Recently, the phenomena known as the PSA bounce has been recognized as occurring in at least 30% of patients postimplant. Critz et al first reported on this event in 2000 where 273 of 779 men experienced a transient increase in PSA a median 18-months postimplant. The median bounce was 0.4 ng/mL and 92% of bounces occurred within 36 months.
The group from the Seattle Prostate Institute made similar observations later that year in 591 patients treated between 1988 and 1993. Thirty-five percent of their patients also experienced a temporary increase of at least 0.2 ng/mL. Seventy-five percent of these patients experienced a PSA rise between 0.3 and 3.4 ng/ mL. In this study, the mean time to rise was 24.8 months. Both of these studies and unpublished data from Fox Chase Cancer Center (E.M. Horwitz, personal communication, 2003) suggested that there was no clinical significance in the PSA bounce.

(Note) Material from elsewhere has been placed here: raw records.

MapMan bin: Amino acid metabolism > degradation > arginine > urease accessory protein activities > urease accessory protein (ureD)
Species: Erigeron canadensis
Database: MapMan bin assignment (PLAZA 5.0)
Identifier: 4.2.1.3.1
Parent terms: is a Amino acid metabolism > degradation > arginine > urease accessory protein activities

Genes assigned to this bin (1):
- ECA232G2813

Predictors of failure following treatment with an implant include both clinical and dosimetric parameters.
Clinical parameters include pretreatment PSA level, Gleason score, and T stage, where the ideal patient for treatment with an implant alone is one with a pretreatment PSA level of less than or equal to 10 ng/mL, Gleason score of less than or equal to 6, and stage T1c/ T2a. Multiple authors have reported that patients experience increased rates of biochemical failure when intermediate- or high-risk patients are treated with implant alone.
In addition to these known clinical parameters, several predictors of failure are based on the quality of the implant itself. Stock et al demonstrated that bNED control rates varied depending on the D90. Sixty-five patients with a D90 less than 140 Gy had 68% 4-year bNED control rates compared with 92% 4-year bNED control rates for the 69 patients with a D90 greater than or equal to 140 Gy (P = 0.02). Two-year posttreatment biopsies were negative in 70% of patients with a D90 less than 140 Gy versus 83% for patients with D90 greater than or equal to 140 Gy. Dose remained the most significant predictor of bNED control on multivariate analysis. Management of recurrence following brachytherapy Restaging and risk stratification of the patient with recurrent disease Despite improvements in clinical staging, patient selection, and implant technique, the management of disease recurrence following brachytherapy remains a clinical challenge. Considerable debate exists over the definition of failure following radiation treatment and the significance of the postbrachytherapy prostate biopsy.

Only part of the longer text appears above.